Required action: Please print every line of the listing, unchanged.

Task input:

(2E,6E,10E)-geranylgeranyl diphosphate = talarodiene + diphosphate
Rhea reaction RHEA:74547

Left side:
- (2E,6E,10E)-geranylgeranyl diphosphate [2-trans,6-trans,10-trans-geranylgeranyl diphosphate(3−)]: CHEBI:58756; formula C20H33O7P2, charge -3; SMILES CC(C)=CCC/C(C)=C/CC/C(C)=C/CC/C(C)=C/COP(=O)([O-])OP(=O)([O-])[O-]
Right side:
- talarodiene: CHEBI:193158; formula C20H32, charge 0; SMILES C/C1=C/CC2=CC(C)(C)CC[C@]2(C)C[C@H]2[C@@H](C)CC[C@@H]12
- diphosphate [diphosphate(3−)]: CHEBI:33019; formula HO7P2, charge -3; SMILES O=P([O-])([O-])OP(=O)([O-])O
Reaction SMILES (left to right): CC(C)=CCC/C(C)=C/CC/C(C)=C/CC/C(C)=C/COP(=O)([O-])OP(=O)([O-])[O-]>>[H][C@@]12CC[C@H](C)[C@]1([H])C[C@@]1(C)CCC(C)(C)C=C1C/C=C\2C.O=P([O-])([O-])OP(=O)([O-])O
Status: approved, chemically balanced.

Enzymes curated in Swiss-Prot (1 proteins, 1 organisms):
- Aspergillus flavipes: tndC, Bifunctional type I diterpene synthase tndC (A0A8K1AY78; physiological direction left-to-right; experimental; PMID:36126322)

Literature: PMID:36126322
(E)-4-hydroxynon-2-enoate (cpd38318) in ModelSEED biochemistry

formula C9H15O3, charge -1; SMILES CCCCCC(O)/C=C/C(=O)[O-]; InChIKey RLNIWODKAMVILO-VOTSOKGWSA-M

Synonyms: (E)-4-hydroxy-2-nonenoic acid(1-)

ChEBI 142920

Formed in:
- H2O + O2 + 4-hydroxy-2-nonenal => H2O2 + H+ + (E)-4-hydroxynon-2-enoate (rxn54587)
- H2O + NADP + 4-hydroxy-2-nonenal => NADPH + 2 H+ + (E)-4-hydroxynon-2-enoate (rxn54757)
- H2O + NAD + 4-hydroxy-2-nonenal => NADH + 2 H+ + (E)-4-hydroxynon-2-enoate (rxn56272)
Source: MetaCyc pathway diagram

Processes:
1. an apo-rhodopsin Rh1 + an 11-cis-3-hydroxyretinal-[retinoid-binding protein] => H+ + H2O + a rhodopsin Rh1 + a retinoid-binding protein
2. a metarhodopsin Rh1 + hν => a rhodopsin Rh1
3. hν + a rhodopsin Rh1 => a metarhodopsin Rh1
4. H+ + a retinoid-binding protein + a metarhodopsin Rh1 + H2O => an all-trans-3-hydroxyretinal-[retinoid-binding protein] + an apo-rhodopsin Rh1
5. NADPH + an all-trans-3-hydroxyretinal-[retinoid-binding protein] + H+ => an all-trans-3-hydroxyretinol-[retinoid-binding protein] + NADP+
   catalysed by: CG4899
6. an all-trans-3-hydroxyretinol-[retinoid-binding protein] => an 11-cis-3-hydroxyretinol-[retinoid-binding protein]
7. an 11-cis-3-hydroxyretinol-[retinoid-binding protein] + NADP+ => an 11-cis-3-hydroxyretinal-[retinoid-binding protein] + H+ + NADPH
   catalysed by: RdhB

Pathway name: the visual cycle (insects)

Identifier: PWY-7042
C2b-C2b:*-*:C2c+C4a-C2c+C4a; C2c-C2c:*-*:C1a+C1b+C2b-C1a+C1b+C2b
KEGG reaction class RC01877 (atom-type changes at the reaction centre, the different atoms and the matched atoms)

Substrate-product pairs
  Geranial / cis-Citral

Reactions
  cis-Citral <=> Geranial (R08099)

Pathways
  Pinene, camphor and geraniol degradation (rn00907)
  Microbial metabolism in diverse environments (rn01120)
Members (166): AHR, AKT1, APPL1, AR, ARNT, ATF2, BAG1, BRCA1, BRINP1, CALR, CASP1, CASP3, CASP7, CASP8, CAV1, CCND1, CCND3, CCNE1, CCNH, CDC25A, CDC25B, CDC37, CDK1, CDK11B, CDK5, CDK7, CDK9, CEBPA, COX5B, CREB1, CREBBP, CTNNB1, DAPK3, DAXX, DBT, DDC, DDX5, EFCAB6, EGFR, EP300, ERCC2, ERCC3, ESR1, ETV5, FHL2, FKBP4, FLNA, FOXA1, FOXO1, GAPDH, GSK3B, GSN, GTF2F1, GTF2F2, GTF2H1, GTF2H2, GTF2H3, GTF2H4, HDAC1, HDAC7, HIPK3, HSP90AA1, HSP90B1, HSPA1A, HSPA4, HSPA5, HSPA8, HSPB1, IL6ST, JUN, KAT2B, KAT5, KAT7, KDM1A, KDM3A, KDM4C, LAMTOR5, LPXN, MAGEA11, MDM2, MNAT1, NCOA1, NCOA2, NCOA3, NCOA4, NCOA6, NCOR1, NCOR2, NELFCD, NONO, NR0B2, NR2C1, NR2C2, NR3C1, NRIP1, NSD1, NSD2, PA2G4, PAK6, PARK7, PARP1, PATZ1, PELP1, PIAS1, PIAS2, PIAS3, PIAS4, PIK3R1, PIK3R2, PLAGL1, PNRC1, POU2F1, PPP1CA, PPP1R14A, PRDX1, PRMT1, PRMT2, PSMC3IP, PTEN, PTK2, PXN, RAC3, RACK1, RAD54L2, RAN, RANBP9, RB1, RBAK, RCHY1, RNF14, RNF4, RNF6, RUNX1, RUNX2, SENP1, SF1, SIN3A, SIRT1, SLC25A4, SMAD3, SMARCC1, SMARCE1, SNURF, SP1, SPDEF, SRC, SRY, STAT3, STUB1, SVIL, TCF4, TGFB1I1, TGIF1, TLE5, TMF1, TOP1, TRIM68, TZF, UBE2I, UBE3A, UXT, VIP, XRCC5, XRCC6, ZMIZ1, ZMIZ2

Solution for this task:
(2E,6E,10E)-geranylgeranyl diphosphate = talarodiene + diphosphate
Rhea reaction RHEA:74547

Left side:
- (2E,6E,10E)-geranylgeranyl diphosphate [2-trans,6-trans,10-trans-geranylgeranyl diphosphate(3−)]: CHEBI:58756; formula C20H33O7P2, charge -3; SMILES CC(C)=CCC/C(C)=C/CC/C(C)=C/CC/C(C)=C/COP(=O)([O-])OP(=O)([O-])[O-]
Right side:
- talarodiene: CHEBI:193158; formula C20H32, charge 0; SMILES C/C1=C/CC2=CC(C)(C)CC[C@]2(C)C[C@H]2[C@@H](C)CC[C@@H]12
- diphosphate [diphosphate(3−)]: CHEBI:33019; formula HO7P2, charge -3; SMILES O=P([O-])([O-])OP(=O)([O-])O
Reaction SMILES (left to right): CC(C)=CCC/C(C)=C/CC/C(C)=C/CC/C(C)=C/COP(=O)([O-])OP(=O)([O-])[O-]>>[H][C@@]12CC[C@H](C)[C@]1([H])C[C@@]1(C)CCC(C)(C)C=C1C/C=C\2C.O=P([O-])([O-])OP(=O)([O-])O
Status: approved, chemically balanced.

Enzymes curated in Swiss-Prot (1 proteins, 1 organisms):
- Aspergillus flavipes: tndC, Bifunctional type I diterpene synthase tndC (A0A8K1AY78; physiological direction left-to-right; experimental; PMID:36126322)

Literature: PMID:36126322
(E)-4-hydroxynon-2-enoate (cpd38318) in ModelSEED biochemistry

formula C9H15O3, charge -1; SMILES CCCCCC(O)/C=C/C(=O)[O-]; InChIKey RLNIWODKAMVILO-VOTSOKGWSA-M

Synonyms: (E)-4-hydroxy-2-nonenoic acid(1-)

ChEBI 142920

Formed in:
- H2O + O2 + 4-hydroxy-2-nonenal => H2O2 + H+ + (E)-4-hydroxynon-2-enoate (rxn54587)
- H2O + NADP + 4-hydroxy-2-nonenal => NADPH + 2 H+ + (E)-4-hydroxynon-2-enoate (rxn54757)
- H2O + NAD + 4-hydroxy-2-nonenal => NADH + 2 H+ + (E)-4-hydroxynon-2-enoate (rxn56272)
Source: MetaCyc pathway diagram

Processes:
1. an apo-rhodopsin Rh1 + an 11-cis-3-hydroxyretinal-[retinoid-binding protein] => H+ + H2O + a rhodopsin Rh1 + a retinoid-binding protein
2. a metarhodopsin Rh1 + hν => a rhodopsin Rh1
3. hν + a rhodopsin Rh1 => a metarhodopsin Rh1
4. H+ + a retinoid-binding protein + a metarhodopsin Rh1 + H2O => an all-trans-3-hydroxyretinal-[retinoid-binding protein] + an apo-rhodopsin Rh1
5. NADPH + an all-trans-3-hydroxyretinal-[retinoid-binding protein] + H+ => an all-trans-3-hydroxyretinol-[retinoid-binding protein] + NADP+
   catalysed by: CG4899
6. an all-trans-3-hydroxyretinol-[retinoid-binding protein] => an 11-cis-3-hydroxyretinol-[retinoid-binding protein]
7. an 11-cis-3-hydroxyretinol-[retinoid-binding protein] + NADP+ => an 11-cis-3-hydroxyretinal-[retinoid-binding protein] + H+ + NADPH
   catalysed by: RdhB

Pathway name: the visual cycle (insects)

Identifier: PWY-7042
C2b-C2b:*-*:C2c+C4a-C2c+C4a; C2c-C2c:*-*:C1a+C1b+C2b-C1a+C1b+C2b
KEGG reaction class RC01877 (atom-type changes at the reaction centre, the different atoms and the matched atoms)

Substrate-product pairs
  Geranial / cis-Citral

Reactions
  cis-Citral <=> Geranial (R08099)

Pathways
  Pinene, camphor and geraniol degradation (rn00907)
  Microbial metabolism in diverse environments (rn01120)
Members (166): AHR, AKT1, APPL1, AR, ARNT, ATF2, BAG1, BRCA1, BRINP1, CALR, CASP1, CASP3, CASP7, CASP8, CAV1, CCND1, CCND3, CCNE1, CCNH, CDC25A, CDC25B, CDC37, CDK1, CDK11B, CDK5, CDK7, CDK9, CEBPA, COX5B, CREB1, CREBBP, CTNNB1, DAPK3, DAXX, DBT, DDC, DDX5, EFCAB6, EGFR, EP300, ERCC2, ERCC3, ESR1, ETV5, FHL2, FKBP4, FLNA, FOXA1, FOXO1, GAPDH, GSK3B, GSN, GTF2F1, GTF2F2, GTF2H1, GTF2H2, GTF2H3, GTF2H4, HDAC1, HDAC7, HIPK3, HSP90AA1, HSP90B1, HSPA1A, HSPA4, HSPA5, HSPA8, HSPB1, IL6ST, JUN, KAT2B, KAT5, KAT7, KDM1A, KDM3A, KDM4C, LAMTOR5, LPXN, MAGEA11, MDM2, MNAT1, NCOA1, NCOA2, NCOA3, NCOA4, NCOA6, NCOR1, NCOR2, NELFCD, NONO, NR0B2, NR2C1, NR2C2, NR3C1, NRIP1, NSD1, NSD2, PA2G4, PAK6, PARK7, PARP1, PATZ1, PELP1, PIAS1, PIAS2, PIAS3, PIAS4, PIK3R1, PIK3R2, PLAGL1, PNRC1, POU2F1, PPP1CA, PPP1R14A, PRDX1, PRMT1, PRMT2, PSMC3IP, PTEN, PTK2, PXN, RAC3, RACK1, RAD54L2, RAN, RANBP9, RB1, RBAK, RCHY1, RNF14, RNF4, RNF6, RUNX1, RUNX2, SENP1, SF1, SIN3A, SIRT1, SLC25A4, SMAD3, SMARCC1, SMARCE1, SNURF, SP1, SPDEF, SRC, SRY, STAT3, STUB1, SVIL, TCF4, TGFB1I1, TGIF1, TLE5, TMF1, TOP1, TRIM68, TZF, UBE2I, UBE3A, UXT, VIP, XRCC5, XRCC6, ZMIZ1, ZMIZ2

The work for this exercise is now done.